Big Bang Theory

Big Bang Theory

Introduction

• The Big Bang theory is a fundamental concept in cosmology that explains the origin and evolution of the universe.
• It is supported by various pieces of evidence, including redshift, the expansion of the universe, and the relationship between temperature and emitted radiation.

Redshift and Expansion

• Redshift is the phenomenon where light from distant galaxies appears to shift towards longer wavelengths, indicating they are moving away from us.
• The expansion of the universe, driven by dark energy, is responsible for this redshift.
• While redshift and expansion support the idea of a Big Bang, they do not provide direct evidence of the event itself.
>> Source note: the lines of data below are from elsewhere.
One subsystem of 483.11 (emmamglass/ProbioticsAndWomensHealth), a genome-scale metabolic model of Neisseria cinerea: 39 reactions and 20 genes.
The model file names no subsystems; reactions are grouped by the subsystem or pathway that their identifiers have in BiGG, VMH, KEGG or MetaCyc.

- H2CO3 + ATP + Acetyl-CoA → Malonyl-CoA + ADP + Phosphate + H+ in the cytosol. ACCOACr (EC 6.4.1.2), encoded by ncz:NCTC10294_01319 or ncz:NCTC10294_00754 or ncz:NCTC10294_00312 or ncz:NCTC10294_01321.
- H+ + Malonyl-CoA + ACP ⇌ CoA + Malonyl-acyl-carrierprotein- in the cytosol. FabD (EC 2.3.1.39, 2.3.1.85, 2.3.1.86), encoded by ncz:NCTC10294_01789.
- Butyryl-ACP + Malonyl-acyl-carrierprotein- ⇌ CO2 + 3-Oxohexanoyl-[acp] + ACP in the cytosol. 3-oxo-hexanoyl-[acyl-carrier protein] synthase (EC 2.3.1.179, 2.3.1.180, 2.3.1.41), encoded by ncz:NCTC10294_01731 or aok:A3BBH6_12050 or ncz:NCTC10294_01166 or mfla:GO485_08230 or dvn:HQ394_00695 or ncz:NCTC10294_01176.
- NADP + D-3-Hydroxyhexanoyl-[acp] ⇌ NADPH + 3-Oxohexanoyl-[acp] in the cytosol. 3-Hydroxyhexanoyl-[Acyl-Carrier Protein] Reductase (EC 1.1.1.100, 2.3.1.85, 2.3.1.86), encoded by ncz:NCTC10294_01786 or dwd:DSCW_59070 or ncz:NCTC10294_01165.
- Myristoyl-ACP + Malonyl-acyl-carrierprotein- ⇌ 3-oxohexadecanoyl-acp + CO2 + ACP in the cytosol. 3-oxoacyl-[acyl-carrier-protein] synthase (EC 2.3.1.179, 2.3.1.180, 2.3.1.41), encoded by ncz:NCTC10294_01731 or aok:A3BBH6_12050 or ncz:NCTC10294_01166 or mfla:GO485_08230 or dvn:HQ394_00695 or ncz:NCTC10294_01176.
- NADP + 2 H+ + R-3-hydroxypalmitoyl-acyl-carrierprotein- ⇌ NADPH + 3-oxohexadecanoyl-acp in the cytosol. (3R)-3-Hydroxypalmitoyl-[acyl-carrier-protein]:NADP+ oxidoreductase (EC 1.1.1.100, 2.3.1.85, 2.3.1.86), encoded by ncz:NCTC10294_01786 or dwd:DSCW_59070 or ncz:NCTC10294_01165.
- Octanoyl-ACP + Malonyl-acyl-carrierprotein- ⇌ 3-oxodecanoyl-acp + CO2 + ACP in the cytosol. 3-oxo-decanoyl-[acyl-carrier protein] synthase (EC 2.3.1.179, 2.3.1.180, 2.3.1.41), encoded by ncz:NCTC10294_01731 or aok:A3BBH6_12050 or ncz:NCTC10294_01166 or mfla:GO485_08230 or dvn:HQ394_00695 or ncz:NCTC10294_01176.
- NADP + (R)-3-Hydroxydecanoyl-[acyl-carrier protein] ⇌ NADPH + H+ + 3-oxodecanoyl-acp in the cytosol. (3R)-3-Hydroxydecanoyl-[acyl-carrier-protein]:NADP+ oxidoreductase (EC 1.1.1.100, 2.3.1.85, 2.3.1.86), encoded by ncz:NCTC10294_01786 or dwd:DSCW_59070 or ncz:NCTC10294_01165.
- Dodecanoyl-ACP + Malonyl-acyl-carrierprotein- ⇌ 3-oxotetradecanoyl-acp + CO2 + ACP in the cytosol. Beta-Ketoacyl-Acp Synthetase (EC 2.3.1.179, 2.3.1.180, 2.3.1.41), encoded by ncz:NCTC10294_01731 or aok:A3BBH6_12050 or ncz:NCTC10294_01166 or mfla:GO485_08230 or dvn:HQ394_00695 or ncz:NCTC10294_01176.
- NADP + HMA ⇌ NADPH + 3-oxotetradecanoyl-acp in the cytosol. 3-Oxo-Meristoyl-[Acyl-Carrier Protein] Reductase (EC 1.1.1.100, 2.3.1.85, 2.3.1.86), encoded by ncz:NCTC10294_01786 or dwd:DSCW_59070 or ncz:NCTC10294_01165.
- Hexanoyl-ACP + H+ + Malonyl-acyl-carrierprotein- ⇌ 3-oxooctanoyl-acp + CO2 + ACP in the cytosol. 3-oxo-octanoyl-[acyl-carrier protein] synthase (EC 2.3.1.179, 2.3.1.180, 2.3.1.41), encoded by ncz:NCTC10294_01731 or aok:A3BBH6_12050 or ncz:NCTC10294_01166 or mfla:GO485_08230 or dvn:HQ394_00695 or ncz:NCTC10294_01176.
- NADP + (R)-3-Hydroxyoctanoyl-[acyl-carrier protein] ⇌ NADPH + H+ + 3-oxooctanoyl-acp in the cytosol. (3R)-3-Hydroxyoctanoyl-[acyl-carrier-protein]:NADP+ oxidoreductase (EC 1.1.1.100, 2.3.1.85, 2.3.1.86), encoded by ncz:NCTC10294_01786 or dwd:DSCW_59070 or ncz:NCTC10294_01165.
- Acetyl-ACP + Malonyl-acyl-carrierprotein- ⇌ Acetoacetyl-ACP + CO2 + ACP in the cytosol. Acetoacetyl-[Acyl-Carrier Protein] Synthase (EC 2.3.1.179, 2.3.1.180, 2.3.1.41), encoded by ncz:NCTC10294_01731 or aok:A3BBH6_12050 or ncz:NCTC10294_01166 or mfla:GO485_08230 or dvn:HQ394_00695 or ncz:NCTC10294_01176.
- NADP + (R)-3-Hydroxybutanoyl-[acyl-carrier protein] ⇌ NADPH + Acetoacetyl-ACP in the cytosol. (3R)-3-Hydroxybutanoyl-[acyl-carrier protein]:NADP+ oxidoreductase (EC 1.1.1.100, 2.3.1.85, 2.3.1.86), encoded by ncz:NCTC10294_01786 or dwd:DSCW_59070 or ncz:NCTC10294_01165.
- Decanoyl-ACP + Malonyl-acyl-carrierprotein- ⇌ 3-oxododecanoyl-acp + CO2 + ACP in the cytosol. 3-oxo-dodecanoyl-[acyl-carrier protein] synthase (EC 2.3.1.179, 2.3.1.180, 2.3.1.41), encoded by ncz:NCTC10294_01731 or aok:A3BBH6_12050 or ncz:NCTC10294_01166 or mfla:GO485_08230 or dvn:HQ394_00695 or ncz:NCTC10294_01176.
- NADP + D-3-Hydroxydodecanoyl-[acp] ⇌ NADPH + 3-oxododecanoyl-acp in the cytosol. 3-Oxo-Dodecanoyl-[Acyl-Carrier Protein] Reductase (EC 1.1.1.100, 2.3.1.85, 2.3.1.86), encoded by ncz:NCTC10294_01786 or dwd:DSCW_59070 or ncz:NCTC10294_01165.
- hexadecanoyl-acp + H+ + Malonyl-acyl-carrierprotein- ⇌ 3-Oxostearoyl-[acp] + CO2 + ACP in the cytosol. 3-Oxoacyl-[Acyl-Carrier-Protein] Synthase Homolog (EC 2.3.1.-, 2.3.1.179, 2.3.1.41), encoded by ncz:NCTC10294_01731 or aok:A3BBH6_12050 or ncz:NCTC10294_01166 or mfla:GO485_08230 or dvn:HQ394_00695 or ncz:NCTC10294_01176.
- (R)-3-Hydroxyoctanoyl-[acyl-carrier protein] ⇌ (2E)-Octenoyl-[acp] + H2O in the cytosol. Fatty-Acid Synthase (EC 2.3.1.85, 2.3.1.86, 4.2.1.58), encoded by dtx:ATSB10_15310 or ncz:NCTC10294_01696.
- NADPH + H+ + (2E)-Octenoyl-[acp] ⇌ NADP + Octanoyl-ACP in the cytosol. Enoyl-[Acyl-Carrier-Protein] Reductase (Nadph) (N-C8:0) (EC 1.3.1.10, 1.3.1.39, 2.3.1.85), encoded by ncz:NCTC10294_00049.
- NAD + Octanoyl-ACP ⇌ NADH + H+ + (2E)-Octenoyl-[acp] in the cytosol. Trans Oct-2-Enoyl-[Acp] Reductase (EC 1.3.1.9, 2.3.1.86), encoded by ncz:NCTC10294_00049.
- D-3-Hydroxyhexanoyl-[acp] ⇌ (2E)-Hexenoyl-[acp] + H2O in the cytosol. Fatty-Acid Synthase (EC 2.3.1.85, 2.3.1.86, 4.2.1.58), encoded by dtx:ATSB10_15310 or ncz:NCTC10294_01696.
- NADPH + H+ + (2E)-Hexenoyl-[acp] ⇌ NADP + Hexanoyl-ACP in the cytosol. Enoyl-[Acyl-Carrier-Protein] Reductase (Nadph) (N-C6:0) (EC 1.3.1.10, 1.3.1.39, 2.3.1.85), encoded by ncz:NCTC10294_00049.
- NAD + Hexanoyl-ACP ⇌ NADH + H+ + (2E)-Hexenoyl-[acp] in the cytosol. Trans Hex-2-Enoyl-[Acp]-Reductase (EC 1.3.1.9, 2.3.1.86), encoded by ncz:NCTC10294_00049.
- (R)-3-Hydroxydecanoyl-[acyl-carrier protein] ⇌ (2E)-Decenoyl-[acp] + H2O + H+ in the cytosol. Fatty-Acid Synthase (EC 2.3.1.85, 2.3.1.86, 4.2.1.58), encoded by dtx:ATSB10_15310 or ncz:NCTC10294_01696.
- NAD + Decanoyl-ACP ⇌ NADH + 2 H+ + (2E)-Decenoyl-[acp] in the cytosol. 2enoyl-acp reductase (c10:0) (EC 1.3.1.9, 2.3.1.86), encoded by ncz:NCTC10294_00049.
- NADPH + 2 H+ + (2E)-Decenoyl-[acp] ⇌ NADP + Decanoyl-ACP in the cytosol. Enoyl-[Acyl-Carrier-Protein] Reductase (Nadph) (N-C10:0) (EC 1.3.1.10, 2.3.1.85), encoded by ncz:NCTC10294_00049.
- (R)-3-Hydroxybutanoyl-[acyl-carrier protein] ⇌ But-2-enoyl-[acyl-carrier protein] + H2O in the cytosol. Crotonoyl-[Acyl-Carrier-Protein] Hydratase (EC 4.2.1.58), encoded by dtx:ATSB10_15310 or ncz:NCTC10294_01696.
- NAD + Butyryl-ACP ⇌ NADH + 2 H+ + But-2-enoyl-[acyl-carrier protein] in the cytosol. 2enoyl-acp reductase (c4:0) (EC 1.3.1.9, 2.3.1.86), encoded by ncz:NCTC10294_00049.
- NADPH + 2 H+ + But-2-enoyl-[acyl-carrier protein] ⇌ NADP + Butyryl-ACP in the cytosol. Enoyl-[Acyl-Carrier-Protein] Reductase (Nadph) (N-C4:0) (EC 1.3.1.10), encoded by ncz:NCTC10294_00049.
- D-3-Hydroxydodecanoyl-[acp] ⇌ (2E)-Dodecenoyl-[acp] + H2O in the cytosol. Fatty-Acid Synthase (EC 2.3.1.85, 2.3.1.86, 4.2.1.58), encoded by dtx:ATSB10_15310 or ncz:NCTC10294_01696.
- NAD + Dodecanoyl-ACP ⇌ NADH + 2 H+ + (2E)-Dodecenoyl-[acp] in the cytosol. Trans Dodec-2-Enoyl-[Acp] Reductase (EC 1.3.1.9, 2.3.1.86), encoded by ncz:NCTC10294_00049.
- NADPH + 2 H+ + (2E)-Dodecenoyl-[acp] ⇌ NADP + Dodecanoyl-ACP in the cytosol. Enoyl-[Acyl-Carrier-Protein] Reductase (Nadph) (N-C12:0) (EC 1.3.1.10, 1.3.1.39, 2.3.1.85), encoded by ncz:NCTC10294_00049.
- HMA ⇌ (2E)-Tetradecenoyl-[acp] + H2O in the cytosol. Fatty-Acid Synthase (EC 2.3.1.85, 2.3.1.86, 4.2.1.59), encoded by dtx:ATSB10_15310 or ncz:NCTC10294_01696.
- NAD + Myristoyl-ACP ⇌ NADH + 2 H+ + (2E)-Tetradecenoyl-[acp] in the cytosol. C-acyltransferase(decarboxylating, oxoacyl- and enoyl-reducing) (EC 1.3.1.9, 2.3.1.86), encoded by ncz:NCTC10294_00049.
- NADP + Myristoyl-ACP ⇌ NADPH + 2 H+ + (2E)-Tetradecenoyl-[acp] in the cytosol. C-acyltransferase(decarboxylating, oxoacyl- and enoyl-reducing and (EC 1.3.1.10, 2.3.1.85), encoded by ncz:NCTC10294_00049.
- R-3-hydroxypalmitoyl-acyl-carrierprotein- + 2 H+ ⇌ (2E)-Hexadecenoyl-[acp] + H2O in the cytosol. Fatty-Acid Synthase (EC 2.3.1.85, 2.3.1.86, 4.2.1.61), encoded by dtx:ATSB10_15310 or ncz:NCTC10294_01696.
- NADPH + H+ + (2E)-Hexadecenoyl-[acp] ⇌ NADP + hexadecanoyl-acp in the cytosol. Hexadecanoyl-[Acyl-Carrier Protein:Malonyl-Coa (EC 1.3.1.10, 2.3.1.85), encoded by ncz:NCTC10294_00049.
- NAD + hexadecanoyl-acp ⇌ NADH + H+ + (2E)-Hexadecenoyl-[acp] in the cytosol. 2enoyl-acp reductase (c16:0) (EC 1.3.1.9, 2.3.1.86), encoded by ncz:NCTC10294_00049.
- Palmitate + ATP + CoA → Palmitoyl-CoA + PPi + AMP + H+ in the cytosol. Acyl-Coenzyme A Ligase (EC 6.2.1.3), encoded by ncz:NCTC10294_01020 or ncz:NCTC10294_00634 or bgm:CAL15_20670.

Genes: ncz:NCTC10294_01731, aok:A3BBH6_12050, ncz:NCTC10294_01166, mfla:GO485_08230, dvn:HQ394_00695, ncz:NCTC10294_01176, ncz:NCTC10294_01319, ncz:NCTC10294_00754, ncz:NCTC10294_00312, ncz:NCTC10294_01321, dtx:ATSB10_15310, ncz:NCTC10294_01696, ncz:NCTC10294_01789, ncz:NCTC10294_01020, ncz:NCTC10294_00634, bgm:CAL15_20670, ncz:NCTC10294_01786, dwd:DSCW_59070, ncz:NCTC10294_01165, ncz:NCTC10294_00049

Subsystem: Fatty acid biosynthesis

Temperature and Emitted Radiation

• The relationship between temperature and emitted radiation is a crucial piece of evidence for the Big Bang theory.
• In everyday life, we observe that hot objects emit visible light, with colours ranging from red to blue as their temperature increases.
• Starlight can be analysed to determine the temperature of stars, usually measured in Kelvin (K), where 0 K is absolute zero (-273.15°C).

Kelvin Scale

• The Kelvin scale is similar to the Celsius scale, with temperature intervals of 1 K equal to 1°C.
• Absolute zero corresponds to 0 K, which is equivalent to -273.15°C.

Radiation Distribution

• The distribution of radiation emitted by an object at different temperatures can be graphed.
• The graph shows curves representing the radiation distribution for objects at various temperatures.

---

Big Bang Theory

Physics

Peak Intensity

• The dotted line on the graph represents the peak intensity of radiation, also known as radiation per unit surface.
• Objects at higher temperatures have shorter peak wavelengths in their spectra.
• Shorter wavelengths correspond to higher frequencies and bluer colours, indicating that hotter objects emit bluer light, while cooler objects emit redder light.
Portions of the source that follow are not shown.